Upload the sketch. Open Serial Monitor at 115200 baud. You should see connection messages followed by Published: {"temperature":28.5,"humidity":62,...}.

6. Building the Node-RED Flow

Now switch to the Node-RED editor at http://<your-pi-ip>:1880 and build the following flow:

Step 1: MQTT In node

  1. Drag an mqtt in node onto the canvas.
  2. Double-click to configure. Click the pencil icon next to Server to create a new broker connection: Server = localhost, Port = 1883. Click Add.
  3. Set Topic = home/sensors/esp32, QoS = 1, Output = a parsed JSON object.

Step 2: JSON parse node

If the MQTT In node is not automatically parsing JSON, add a json node after it. Set Action to Always convert to JavaScript Object.

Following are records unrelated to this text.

AGORA2 Escherichia coli NE1487: Purine catabolism
Organism: Escherichia coli NE1487
17 reactions and 25 genes.

- 5-amino-1-(5-phospho-D-ribosyl)imidazole-4-carboxylate + H+ → 5-amino-1-(5-phospho-D-ribosyl)imidazole + CO2 in the cytosol. 5aizc decarboxylase (EC 4.1.1.21), encoded by (BF01_RS21315 and BF01_RS21320) or BF01_RS21320 or BF01_RS21315.
- 5-Hydroxyisourate + H2O ⇌ 5-Hydroxy-2-oxo-4-ureido-2,5-dihydro-1H-imidazole-5-carboxylate + H+ in the cytosol. 5-Hydroxyisourate amidohydrolase, encoded by WP_000126564.1 or BF01_RS17345.
- Adenosine + H2O + H+ → Inosine + Ammonium in the cytosol. Adenosine Deaminase (EC 3.5.4.4), encoded by WP_000567512.1 or BF01_RS13395.
- Inosine + phosphate ⇌ Hypoxanthine + alpha-D-Ribose 1-phosphate in the cytosol. Purine-Nucleoside Phosphorylase (Inosine) (EC 2.4.2.1, 2.4.2.15), encoded by BF01_RS24285 or WP_000224877.1.
- Deoxyinosine + phosphate ⇌ 2-Deoxy-D-ribose 1-phosphate + Hypoxanthine in the cytosol. Purine-Nucleoside Phosphorylase (Deoxyinosine) (EC 2.4.2.1, 2.4.2.4), encoded by BF01_RS24285 or WP_000224877.1.
- 2-deoxyadenosine + phosphate ⇌ 2-Deoxy-D-ribose 1-phosphate + Adenine in the cytosol. Purine-Nucleoside Phosphorylase (Deoxyadenosine) (EC 2.4.2.1), encoded by BF01_RS24285 or WP_000224877.1.
- Deoxyguanosine + phosphate ⇌ 2-Deoxy-D-ribose 1-phosphate + Guanine in the cytosol. Purine-Nucleoside Phosphorylase (Deoxyguanosine) (EC 2.4.2.1, 2.4.2.4), encoded by BF01_RS24285 or WP_000224877.1.
- Guanine + H2O + H+ → Ammonium + Xanthine in the cytosol. Guanine Deaminase (EC 3.5.4.3), encoded by (BF01_RS06745 or WP_010917852.1) or (BF01_RS13395 or WP_000567512.1).
- Diphosphate + Xanthosine 5-phosphate ⇌ 5-Phospho-alpha-D-ribose 1-diphosphate + Xanthine in the cytosol. Xanthine phosphoribosyltransferase, reversible (EC 2.4.2.22, 2.4.2.8), encoded by BF01_RS23600 or BF01_RS22945 or WP_001291990.1.
- H2O + NAD+ + Xanthine → H+ + NADH + Urate in the cytosol. Xanthine:NAD+ Oxidoreductase (EC 1.17.1.4), encoded by BF01_RS22555 or (BF01_RS06820 and BF01_RS06815 and BF01_RS06825).
- Guanosine + phosphate ⇌ Guanine + alpha-D-Ribose 1-phosphate in the cytosol. Purine-Nucleoside Phosphorylase (Guanosine) (EC 2.4.2.1, 2.4.2.15), encoded by BF01_RS24285 or WP_000224877.1.
- Nebularine + phosphate ⇌ Purine + alpha-D-Ribose 1-phosphate in the cytosol. Purine nucleoside:orthophosphate ribosyltransferase, encoded by WP_000224877.1.
- Adenosine + H2O → Adenine + D-ribose in the cytosol. adenosine hydrolase (EC 3.2.2.8), encoded by BF01_RS10115 or BF01_RS24065.
- Allantoin + H2O → allantoate + H+ in the cytosol. allantoinase (EC 3.5.2.5), encoded by BF01_RS0125725 or WP_000263694.1 or BF01_RS32190 or WP_000006883.1.
- H2O + IMP → Inosine + phosphate in the cytosol. 5-Nucleotidase (IMP) (EC 3.1.3.5, 3.1.3.99), encoded by BF01_RS21535.
- NAD+ + (-)-Ureidoglycolate → H+ + NADH + Oxalureate in the cytosol. ureidoglycolate dehydrogenase (EC 1.1.1.154), encoded by BF01_RS21345 or BF01_RS21345.
- NADP+ + (-)-Ureidoglycolate ⇌ H+ + NADPH + Oxalureate in the cytosol. (S)-urdglyc[c]:nad[c]P+ oxidoreductase (EC 1.1.1.154), encoded by BF01_RS21345 or BF01_RS21345.

Genes: BF01_RS21315, BF01_RS21320, WP_000126564.1, BF01_RS17345, WP_000567512.1, BF01_RS13395, BF01_RS10115, BF01_RS24065, BF01_RS0125725, WP_000263694.1, BF01_RS32190, WP_000006883.1, BF01_RS06745, WP_010917852.1, BF01_RS21535, WP_000224877.1, BF01_RS24285, BF01_RS21345, BF01_RS23600, BF01_RS22945, WP_001291990.1, BF01_RS22555, BF01_RS06820, BF01_RS06815, BF01_RS06825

Step 3: Function node (extract fields)

Add a function node. Paste:

msg.temperature = msg.payload.temperature;
msg.humidity    = msg.payload.humidity;
msg.uptime      = msg.payload.uptime;
return msg;

Step 4: Dashboard nodes

  1. Add a ui_gauge node. Set Group = create a new group called “Sensors”, Label = Temperature, Units = °C, Range 0-50, Colour gradient: blue-green-red.
  2. Add another ui_gauge for Humidity: Label = Humidity, Units = %, Range 0-100.
  3. Add a ui_chart node. Type = Line chart, X-axis = last 30 minutes, Y-axis 0-100.
  4. Connect the function node output to all three dashboard nodes.

For the chart, you need separate messages. Add a change node before the chart that sets msg.payload = msg.temperature, and another for humidity with a different series label. Use a split/link approach for both series.

Step 5: Deploy

Click the red Deploy button. Navigate to http://<your-pi-ip>:1880/ui. You should see live gauges updating every 5 seconds!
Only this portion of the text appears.